§ **EXERCISE**:
Every line in the records below between the one holding "- ATP + CoA + Fatty acid (Anteiso-C15:0)" and the one holding "- ATP + CoA + Fatty acid (Anteiso-C17:0)", inclusive, is to be set down exactly; all other lines are to be left out.

§ **SUPPLIED RECORDS**:
- ATP + CoA + tetradecanoate (n-C14:0) => AMP + Diphosphate + Tetradecanoyl-CoA (n-C14:0CoA) in the cytosol. Fatty-Acid- Coenzyme A Ligase (Tetradecanoate) (EC 6.2.1.3), encoded by BD10_RS12445 or WP_032102015.1.
- ATP + CoA + Hexadecanoate (n-C16:0) => AMP + Palmitoyl-CoA (n-C16:0CoA) + Diphosphate in the cytosol. C160 Fatty Acid Activation (EC 6.2.1.3), encoded by BD10_RS12445 or WP_032102015.1.
- ATP + CoA + Hexadecenoate (n-C16:1) <=> AMP + Hexadecenoyl-CoA (n-C16:1CoA) + Diphosphate in the cytosol. Fatty-Acid- Coenzyme A Ligase (Hexadecenoate), encoded by BD10_RS12445 or WP_032102015.1.
- ATP + CoA + octadecanoate (n-C18:0) => AMP + Diphosphate + Stearoyl-CoA (n-C18:0CoA) in the cytosol. C180 Fatty Acid Activation (EC 6.2.1.3), encoded by WP_032102015.1 or BD10_RS12445.
- ATP + CoA + octadecenoate (n-C18:1) => AMP + Octadecenoyl-CoA (n-C18:1CoA) + Diphosphate in the cytosol. C181 Fatty Acid Activation (EC 6.2.1.3), encoded by BD10_RS12445 or WP_032102015.1.
- ATP + CoA + Fatty acid (Anteiso-C15:0) <=> fa4coa,Anteiso-C15:0 CoA Anteisopentadecanoyl-CoA + AMP + Diphosphate in the cytosol. fatty-acid--CoA ligase (ANTEISO15) (EC 6.2.1.3), encoded by WP_032102015.1 or BD10_RS12445.
- ATP + CoA + Fatty acid (Anteiso-C17:0) <=> fa12coa,Anteiso-C17:0 CoA Anteisoheptadecanoyl-CoA + AMP + Diphosphate in the cytosol. fatty-acid--CoA ligase (ANTEISO17) (EC 6.2.1.3), encoded by BD10_RS12445 or WP_032102015.1.
- ATP + CoA + Fatty acid (Iso-C14:0) <=> AMP + fa1coa,Iso-C14:0 CoA Isotetradecanoyl-CoA + Diphosphate in the cytosol. fatty-acid--CoA ligase (ISO14) (EC 6.2.1.3), encoded by WP_032102015.1 or BD10_RS12445.
- ATP + CoA + Fatty acid (Iso-C15:0) <=> AMP + fa3coa,Iso-C15:0 CoA Isopentadecanoyl-CoA + Diphosphate in the cytosol. fatty-acid--CoA ligase (ISO15) (EC 6.2.1.3), encoded by BD10_RS12445 or WP_032102015.1.
- ATP + CoA + Fatty acid (iso-C16:0) <=> AMP + fa6coa,Iso-C16:0 CoA Isohexadecanoyl-CoA + Diphosphate in the cytosol. fatty-acid--CoA ligase (ISO16) (EC 6.2.1.3), encoded by BD10_RS12445 or WP_032102015.1.
- ATP + CoA + Fatty acid (Iso-C17:0) <=> AMP + fa11coa, Iso-C17:0 CoA Isoheptadecanoyl-CoA + Diphosphate in the cytosol. fatty-acid--CoA ligase (ISO17) (EC 6.2.1.3), encoded by BD10_RS12445 or WP_032102015.1.
- Acetoacetyl-CoA + H+ + NADH <=> (S)-3-hydroxybutanoyl-CoA(4-) + NAD+ in the cytosol. 3-hydroxyacyl-CoA dehydrogenase (acetoacetyl-CoA) (EC 1.1.1.35), encoded by (unknown gene and (BD10_RS02110 or BD10_RS09155)) or (BD10_RS02110 or BD10_RS09155).
- (S)-3-hydroxybutanoyl-CoA(4-) <=> crotonoyl-CoA(4-) + H2O in the cytosol. 3-hydroxyacyl-CoA dehydratase (3-hydroxybutanoyl-CoA) (EC 4.2.1.17), encoded by BD10_RS02110 or BD10_RS09155.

§ **EXERCISE ANSWER**:
- ATP + CoA + Fatty acid (Anteiso-C15:0) <=> fa4coa,Anteiso-C15:0 CoA Anteisopentadecanoyl-CoA + AMP + Diphosphate in the cytosol. fatty-acid--CoA ligase (ANTEISO15) (EC 6.2.1.3), encoded by WP_032102015.1 or BD10_RS12445.
- ATP + CoA + Fatty acid (Anteiso-C17:0) <=> fa12coa,Anteiso-C17:0 CoA Anteisoheptadecanoyl-CoA + AMP + Diphosphate in the cytosol. fatty-acid--CoA ligase (ANTEISO17) (EC 6.2.1.3), encoded by BD10_RS12445 or WP_032102015.1.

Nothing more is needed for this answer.